Posted by piergiorgiogawronski on February 10, 2000

Caro amico/a

forse ci siamo già incontrati, abbiamo chiesto insieme il rispetto della legalità, la fine degli abusi “legalizzati” dei politici, del mobbing contro le persone migliori.

Ti chiedo di fermarti un attimo a leggere questa riflessione sul nostro destino comune, e la proposta che ne segue.

Le elezioni primarie del Partito Democratico offrono uno spiraglio straordinario per arricchire di idee e forze fresche il sistema politico, e provare a cambiarlo. Se riuscirà a valorizzare il desiderio di partecipazione e le competenze della società civile, il P.D. sarà un partito “nuovo”, in grado di guidare l’Italia fuori dal pantano di una transizione incompiuta.

I nostri attuali leaders, però, non sembrano avere un progetto istituzionale in grado di fermare la “corruzione politica”, che corrode la nostra democrazia, il bilancio dello Stato, e l’etica pubblica. Non c’è da sorprendersi: i nostri politici migliori devono la loro carriera a questo sistema, ai rapporti che con esso hanno stabilito: è difficile sperare che si pongano alla guida di un cambiamento profondo.

Avendo lavorato alcuni anni all’estero (come economista, sulla povertà globale), mi è particolarmente difficile subire passivamente questa situazione.

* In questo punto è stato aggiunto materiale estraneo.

Column: jcav11p6122s10.xlsx-Positve_correlation_of_6_genes-user_list6
Caption: Supplementary table 9  Click here for additional data file
Genes (1444): TCEANC PRPS1 KIT ATP5F1A UBB CYB561 AFG3L2 KHDRBS2 COMMD1 ELP6 TIMM8B MAPRE3 IPO11 PLA2G4F ECI2 IL11RA OLFM2 TEAD4 EBF4 MTMR4 CCNC ERO1B NOSTRIN SNX17 GET3 CHCHD2 PCCB ZNF589 ANAPC13 DNAH7 BAP1 TFCP2L1 WBP1L ZNF775 CFAP53 ETFDH NDUFB1 C4orf33 PSMC5 MTX1 PECAM1 PREB NHERF2 C6orf136 TRMT10A GIMAP8 TCFL5 SNX11 SDHAF2 MAPRE2 DENND6A ANAPC16 MSRB2 TUBA8 DUS2 ZNF763 NRL KCNJ8 FXN STARD13 SPHK2 SLC16A2 DCXR NDUFA1 RIBC1 MRPL53 ZSCAN5A SPACA9 CALR TEX261 PDE1B MRPL57 MCAM FOXF1 FZD4 CDK2AP2 STMN3 RNF167 TLE1 DYNLRB2 POR SLC15A2 SPA17 ERG RFLNB FAM3A PLEK2 TMEM164 TAMALIN EXOC3L1 PHKB LRP2 SULT1A2 MCUR1 KATNAL2 OGFOD2 RUSC2 PRKCQ HK1 SACM1L GSTZ1 PDE8B SLC26A7 SPG7 NDUFB6 ALKBH4 HDAC1 TPO TMEM37 KCTD2 ATAD3C EMD NFKBIB TXNL4A SLC25A42 IP6K3 DPM2 DSTN HYKK UBALD1 CHST14 MOCS1 C2CD2 ABCB6 SPATA20 WWOX ID4 ALG5 SLC25A34 FAM167A ANO10 SELENOK PRDX5 FBXL17 ISM1 MPP2 MKS1 PARK7 ESAM ERP44 GALNT17 TMEM47 TRUB2 TRMT61A NME4 CZIB SOD3 TAF6L NDFIP1 VWF KRT10 TPST2 MRPS10 C16orf89 MEF2C KDR MPDU1 AGTR1 PTPMT1 ASPSCR1 CDKN2C ECSIT ATP5PB NDUFA7 CYC1 SLC35A4 C3orf70 METTL23 FBXL2 ABCB8 CYTL1 PRADC1 LMO2 DDOST KCNQ1 POMGNT2 TMEM129 COPE SPEF1 SPR PRKACB NDUFA5 EEPD1 CLYBL CFAP206 GNA14 CRELD2 MAZ RBP7 NUCB1 COQ4 USP20 FBXO9 PRKN TAL1 MYCBP SMIM20 LDB2 ARHGEF28 TBCE RCAN2 ATP6V1H MMRN2 EBAG9 ATP6V0D1 CCS CRY2 JAM2 MAP1LC3A HLX ARMC6 CCDC107 DHRS4 ARL16 FAM234B PIK3C2B RASIP1 PNPO FRMD4B COX4I1 MTURN NELFCD EML6 COX17 SETD3 RDH11 PCDH12 GPR146 PLEKHJ1 CYP27B1 SYDE1 ITPR1 EEF1AKMT1 TIMM17B PLPP1 DIO2 CKB MRPS33 TRAPPC6A ZNF346 TMEM198 ARMC7 EMC3 SMTN NDUFAF1 FHAD1 ALDH1A1 TEX2 MRPL20 ALG14 TECR LYRM9 CETN2 DNAJC1 CFL2 COA8 GIPC3 SUCLG1 METRN IPCEF1 MGAT1 SPATA33 BCL6B PAGR1 CA4 SNTA1 MCRIP2 AUP1 NAIF1 CFAP221 PPM1L MROH8 FLT1 HAUS7 FOXRED1 FBXO15 SLC18B1 MT2A NAGLU FGFBP3 GBA2 TRIM41 RUVBL1 CARS1 PIGQ ENPEP JAM3 PCLO ATP6V0E2 SEPHS1 GIMAP1 SOCS2 KBTBD11 KLHDC8B ATP5PD OR2W3 FRY TIMM21 SMDT1 ARL2 NUBPL PINX1 PDE8A EIF2B2 RGS6 RPS19BP1 NOVA2 GPD1L AOC3 COASY ANAPC15 CRABP1 NRIP2 FAM162B NPR1 WASHC3 ZNF511 MDH2 NUCB2 GALNT10 C11orf52 FKBP4 TMEM175 MT1E NME5 ATP5F1E UBE2V1 ZNF684 SQLE IQSEC2 SMIM11 FHL5 DUSP19 SLC39A9 MVD TCF4 SELENBP1 TUSC1 TLN2 CDADC1 SOX17 UCHL3 PRMT3 SYVN1 CAMKMT SAP18 GPR3 DRC8 GPR155 ECSCR ISCA1 GRIN2C EDN3 CMC2 SLC25A33 PDE10A PTGR2 CSPG4 ADSS1 SMAD6 LMAN2L LPCAT2 FARS2 RASL12 KIF22 A2M NOTCH4 CINP AP4S1 ATP5MG GIMAP6 CRADD PDRG1 SPSB2 MCF2L GSTM4 COX7A2 LETM1 ECI1 FZD8 MACO1 C2orf42 DNAJC19 SLC35D2 SLC33A2 HMGCR UBE2M NDUFV2 ATG10 PDGFD PLEKHH1 OS9 RFTN2 COMMD7 DRC3 ADIPOR2 LIFR APOO ABCG2 KLF2 RCBTB2 PYCR3 HSPA12B SPX BEX2 LMF1 DPCD CXXC4 SLC39A7 ENG EIPR1 MYCT1 DNAJB11 TMEM88 PDE6D MRPL2 HSP90B1 TCTA APOLD1 TEK CDH5 SRPRA CUX1 TSLIG1 RNASE1 JAZF1 STARD8 TMEM115 RBBP8NL COPZ1 IDH3B TIMP3 GORASP1 GPAA1 ZFP3 HDHD2 DHRS7 TM4SF18 ELMO1 MPPE1 HGD PPIL1 FAM181A TMEM38B FAM167B PPIB VIPR1 TG PHF20L1 DHTKD1 LRRC32 LIMS2 PNPLA4 CPQ PCBD2 ISOC2 IQGAP2 HSD17B4 SGTA ADGRG6 UBE2D4 SUOX ATP5PF ZNF814 C1QBP MIEN1 MRPS22 ARHGAP22 COX14 PLAC9 MANBAL MT1H ERAL1 RTF2 NRN1 SDSL POLR3F TUSC2 F8 ACACB LGMN SLC35G2 TMEM109 MPV17L2 CNDP2 SDHD MANF ATG4D BEX5 ABHD14A DHODH C6orf89 RAMP3 MRS2 DUSP15 GPR137 MPPED2 TGFBR2 KATNIP PEBP1 IFTAP IPO13 DCTN3 GPIHBP1 ITGA10 DNAJC25 TMCO4 NT5C3B ACAD8 SLC39A14 OXSM MRPS31 RRBP1 HDDC3 HLF RIDA TAF11 MTCH1 CNPPD1 DNAAF11 AIMP2 MYT1 SPARCL1 VWA1 GON7 COQ5 MRPL24 ARFIP2 SCO1 COLEC11 LGI3 PPM1H MFRP LAMTOR1 KLHDC9 PRPSAP1 FCGBP HSPG2 MARVELD2 SPATA24 PDHA1 GIMAP5 DHRS7B NMNAT1 TMX2 AP5S1 PRTG KAT2B FAHD2A TACC2 ALDH2 MDP1 MBLAC1 KCNIP3 SMIM19 TMEM205 RAB1A CLEC4E FAM81B TP53I11 MT1G TMEM80 DHRS12 MMP15 DHX29 AIFM1 FAM50B GEMIN8 IMMP1L SEC11C MTLN THRA GRB10 MRPS11 SETMAR TUFM NPRL2 SH3RF3 BCAP31 ZDHHC14 TIE1 ZNF580 SPTBN1 CYP26B1 SLC35G1 PSPH BMP8B HSD17B8 VPS4A PEX11G HMGCS1 CLN5 TMEM150C NDUFC2 HIGD1B CCDC110 PDE2A LGI4 CRELD1 SHBG LDHB ATP5F1C NDUFS3 GPR4 TMEM14B IL17RC COL23A1 ATP5IF1 PLCD4 DNAJC30 MAPK3 SYT15 THTPA RILP DUSP22 HACL1 CLPB NETO2 CLPTM1 DUS1L B3GALNT2 CYYR1 MACIR TFF3 ABCF3 MTIF3 UQCR11 MTNAP1 ABHD14B MCCC2 MAGT1 UQCC1 CCM2L ACSF3 BCAP29 TSPAN7 TCF7L1 SNX4 PIH1D2 MRM3 BORCS7 SDF2L1 GFOD2 ENSA NHLRC1 PKNOX2 HEBP1 TMCO1 CD36 LRRFIP2 SLC4A4 BEX3 RERG LIPG MOAP1 BTNL9 PGP SEC61B NALF2 ADAMTSL2 IFT43 MRPS28 ESRRG TSFM KLC4 BBS4 CMC1 EDA ATP5MF KY SIRT5 MATN2 THAP11 CDON ATP6V0E1 TRAPPC12 CCDC167 LMAN2 OCIAD1 VAV3 TP53INP2 PTPRB ALDH9A1 COXFA4L2 PEX39 CACNA1H SLC25A20 VTI1B OAZ2 MMAB DTD2 HYOU1 COA3 MON1A C15orf61 HMGN5 GNG11 C16orf86 C19orf73 APOM NDUFA6 PPFIA3 GCSH DLG2 WBP1 NDUFA12 C3orf18 LIPT2 SLC38A12 ENTREP2 CDNF SLC7A6 POLR1C COA4 LRRC70 MIOX PXMP4 HSDL2 FKBP2 PDGFB FKBP1A ADGRV1 SCARB1 PIERCE1 ENTREP1 FOXO1 CETP POLR3K ABHD6 SF3B5 LDHD BFSP1 ATP1A1 ATPAF2 ROBO4 BCL7B CD34 CYP4X1 TMEM161A RND1 SYNM KITLG RILPL1 TMEM42 SWSAP1 PLVAP DRC2 CEBPA SHANK2 ABHD10 GATD3 IDNK GMPPA TMEM143 POLR3GL FCGRT GALT COPS3 ANXA6 DZANK1 PPP3CC DIS3L OTOS INPP5A GOLGA1 QDPR CYTH3 SLC26A4 ADCY9 BORCS6 TIMM22 KIF17 GHR B3GNT9 WFDC1 SWI5 CYB5D2 CYGB ATG4A GRB14 XPA NDUFB7 PPP1R14A C8orf33 RGCC SLC25A28 TBC1D4 GABRB3 LRTOMT NFYC SLC26A9 MICOS10 NDUFV3 TCEAL4 STC1 TERF2IP CCNQ TMEM11 COX20 PTDSS2 PTRH1 UBE2D2 G6PC3 SLC25A35 UST UQCC2 WDR72 CRAT ZCWPW2 HTATIP2 NAP1L2 C11orf65 AK2 ANKRD54 SERPINB6 ST7 ATP6V1G2 HSD17B1 KSR1 B9D1 C18orf32 FAM13C CLEC14A BMP8A SMARCA2 PEAR1 PRDM11 BAD DIPK2B LRRC2 NCAM1 PTGES2 RAB17 KCTD8 CHST7 MYRIP MLF2 INPP5J RTN4RL1 TBC1D8 DPY19L2 C16orf46 ADM2 ARSG SRA1 CDIP1 ATP6V1E2 C8orf48 PAFAH2 KPTN ACE LHPP STMP1 PRUNE1 TXN2 CDH16 NFS1 TPMT EVA1B TBC1D13 NAA20 PPARGC1A MRPL34 FGD5 HSBP1 HSD17B10 COQ6 NDUFA8 TM9SF1 TSPAN14 SGK1 PPP1R13B AVPR2 NUDT6 PTGR3 IGSF22 COMMD8 AGL RBPMS2 MXD4 ACADS SLC39A11 NECAB3 CORT COX10 CAPSL CPT1A MED11 EMC7 PSMG4 EEF1AKMT3 TMEM147 SPATA17 GGTLC1 LRRC45 NAXD CDC25A ANGPTL1 GATM SPCS2 UBE2G2 EOLA1 CHLSN SEMA6A SNRPN METTL1 HERPUD1 AQP4 MAP6 ARHGEF15 IVD NUDT16 TOMM5 EMC8 RPN1 ANKS3 MISO1 NSDHL SNRNP25 OGDH MTARC2 RAVER2 SYP SHANK3 NDUFC1 BLMH IRS1 SDHAF1 BDH1 FAM110D IMPA2 TMT1A TRIP4 ACSF2 BLOC1S3 MKKS SSU72 PNKD PDE7B DUOX1 RASL11A HMGCL FLYWCH2 DIO1 PRICKLE2 EBF2 SNF8 GOT2 UQCC6 UQCR10 CPT2 HMBS SORBS2 PINK1 ACOX2 RABL3 DGAT1 ACYP2 GPS1 IFT140 EMCN TMED8 TMEM50B COX16 MPC1 SLC2A4 PGF ANK3 COPS9 CAVIN2 PRXL2A PIK3R3 CTIF GNG7 BCDIN3D DAD1 MKRN2 HMOX2 LMOD1 AARSD1 SPAG7 CTH KRT27 WNT11 ALG12 SLC25A39 IFT88 MAPKAP1 MGST2 GIN1 DNAJC5 NSMCE3 SMIM8 PDCD6 MEIS2 VPS25 RND2 NUDT9 TBKBP1 AKAP3 ALG1 GTF3C1 ZNF76 RASGRP3 C1orf122 SH3BP5 MTFR1L SCPEP1 EDNRB CLEC3B CALCOCO2 SCARF1 SFXN4 PEX11A ZNF652 LYRM7 SPRYD4 IYD HSPA5 AACS LEKR1 ACSL1 GJC1 RALGPS1 STOML1 CGNL1 ABTB3 QRICH2 CLEC1A CLDN5 SLC25A4 SLC2A4RG CHCHD4 SYBU PAX8 HRC ABCB1 KCNC4 ANKRD24 HPCAL1 VDAC3 MLLT3 ATP5MC1 FAXDC2 MARK3 ALKBH5 LIAT1 MRPS26 CABIN1 CDIPT MRPS7 TMEM267 FBXL5 ITM2A DNAI7 TSR2 SLCO2A1 LCLAT1 HID1 EBF3 LRRC27 MOCS2 TEX264 CCDC87 NDUFB8 SLC20A2 NAP1L5 VEGFB UNG MT1X FAM53A TMEM218 CISD2 DNAJC28 MAPDA RSPH1 ASRGL1 SLC2A8 ITGAE BCL2 FAM229B NUS1 SLC25A38 TMEM230 CHCHD6 ACVRL1 TMEM204 PDIA6 SLC5A8 AKT1S1 ETFB CFAP43 TM2D2 RAPGEF4 OSCP1 MBD3 WASF3 SKA2 DNAL1 UROD ECHS1 MAGI2 CLIC3 COX7B CTNNBIP1 ZNF32 TTYH2 FAM53B TMSB15A SIL1 HDHD3 TIMM13 BUD23 NGRN KIAA1614 RPP25L PLEKHB1 BOLA3 TCEAL2 ST3GAL1 TKFC NDUFB2 SIRT4 COX11 MALSU1 PSMD9 THNSL1 MTARC1 TOM1L2 COQ7 INPPL1 USHBP1 ERCC8 PARP8 MANSC1 P3H4 ARL4D RAMP2 TCEAL3 GARNL3 HYAL1 NDUFB11 FBXO16 SLC16A10 EPAS1 ATP6V0B PEF1 BBIP1 ZFPM1 RIOX2 VLDLR ZNF467 SYNE1 MTRES1 COX8A MINDY1 CASKIN2 ZNHIT1 TMEM135 TRPT1 VPS16 IFT46 DNASE1L3 ALG3 GLRX5 DCLK2 PKIG C1orf56 HIVEP3 COX4I2 CYB5D1 RBM4 TIMMDC1 MPI IFT20 ATP2C2 LTO1 KLF15 SLC25A23 ATOX1 SDHAF3 CISD3 RIC8B GPAM CLMN TPST1 NFIA PLCL1 CLMB FABP4 SCML2 UQCRQ BCAT2 ASL IFT25 AK8 NDUFB4 MAGIX MGST3 CYB561D2 TOM1L1 ZNF438 HINT2 ATP5PO ACRBP TNFRSF11B ACBD5 UQCRH DNALI1 NES PRPSAP2 LYSET GNAI1 SLC46A3 HES1 AUH COQ9 PIGH RMDN1 ERI3 MZT2B ZSCAN1 PRRG2 ZHX3 TRPC6 MT1M TRIM58 P2RY8 XTBD1 NDRG2 TOR2A ANKRD46 ZC3H3 SNAPC5 SRPRB RNASET2 CANX SURF1 CFAP410 RPS6KL1 AFAP1L1 SMIM7 MLEC COX6A1 NUMB SNRK LIX1L CIMIP2C C2orf76 C22orf39 TNS1 DYNLT1 RWDD4 DUOXA2 C20orf96 CNNM2 PSMC4 COMTD1 PTRHD1 PPP2R5B HABP4 NDUFB3 SERF1A IQCH TBXA2R TMEM242 GATA2 NAPA FGF11 ACAD10 MT1F DHRS4L2 ATP5MJ EML1 MYOM2 LYRM4 MID1 VEGFA FHL1 DGLUCY CCDC149 YIPF1 CFAP96 CD24 NRSN2 MAPK10 ECE2 TMEM253 KIF9 SH3BGR DNAJC3 LCA5L P4HB COX5B ITGA1 GDF9 STK25 MPLKIP SYPL2 USP16 FLT4 TRMT9B CDC14B TBCD HACL2 KCNAB1 TMED4 VCF2 ATG13 RGS5 SUSD5 PPIL6 AHCYL2 MDH1B KLHDC3 SCN4B CHKA SPRY4 PRKCE CCL14 BCCIP MCRS1 MRPS34 B4GALT7 PFKM EGFL7 PRKG1 GCDH SCGB2A1 FAM241A TMED9 F2RL3 UBE2O THEM6 KCNE3 ZMYND12 TRMO ZSWIM7 GIMAP7 ZNF428 COXFA4 ACSS1 SYTL3 BNIP1 JMJD7-PLA2G4B TXNL1 PODXL SLC25A45 EXOC3L2 POLI RAB1B PAMR1 ARAP3 POLD2 TMEM220 UROS TMEM255B MTHFS RTN3 CHCHD1 RARB WFS1 ETFRF1 TNS2 PCCA OSBPL1A CCDC13 CACNA2D2 PTPRR SNPH C11orf71 ANKEF1 MORN2 EFCC1 ASPRV1 SAMD13 NICN1 FBXO8 COX6C NAA38 ZFYVE28 DTWD1 FDX1 SH2D3C RANBP10 IFT22 ATP5ME ARHGAP24 FBF1 LRRC4B PPIC STK40 LMNTD2 GPS2 ADGRL4 GLT8D1 ZNF219 CORO2B ELAC1 ADGRA3 ADH5 GPER1 POP4 ARHGEF9 CFAP68 REM1 PRR15L PDIA5 SOX18 KDM4B NT5M RTN4IP1 SLC35B1 GNAS DGKE NAA60 PRKCH TMEM232 FBXO36 CHCHD10 COPZ2 POP5 DPAGT1 RAP1GAP ADAMTS5 CMC4 ETFBKMT GZF1 JMJD8 DEPTOR PDIA3 TMEM201 LSM10 CCDC157 DERL2 KMT5A POLDIP2 LIMCH1 FAAH SEC62 PRDM16 NANS PDIA4 SAT2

Certo, anche negli altri paesi europei ci sono corruzione e abusi: ma essi non sono elevati a sistema. Perché da noi non può essere lo stesso?

Ho pertanto deciso di mettere a tua disposizione un’alternativa alla “continuità” rappresentata dai candidati dei partiti, candidandomi a Segretario Nazionale del nascente Partito Democratico. E di proporre così il progetto di riqualificazione etico-istituzionale in cui credo ci riconosciamo in molti, essendo stati i suoi elementi ampiamente discussi negli anni scorsi, fuori dai circuiti politico-mediatici dominanti, nelle nostre associazioni e, in modo magari meno “colto”, però anche negli uffici, nelle piazze, e nei bar del nostro paese.

Il senso di questa scelta è, in primo luogo, quello di offrire una opportunità a tutti gli italiani che vogliono ripristinare la dignità del nostro paese. Intendo portare nella Assemblea Costituente del P.D. una forte componente della società civile, che sappia andare al di là delle logiche con cui si sono mossi finora i partiti in Italia, e che interpreti in modo molto più diretto le istanze, le speranze della società, dei giovani, e di tutti coloro che quotidianamente ambiscono a costruire il nostro paese.

Per essere “nuovo”, il P.D. deve avere gente nuova. Se proviamo a muoverci insieme, potremmo scoprire che siamo in tanti. Ma per verificarlo dobbiamo metterci in cammino. L’indignazione non basta più.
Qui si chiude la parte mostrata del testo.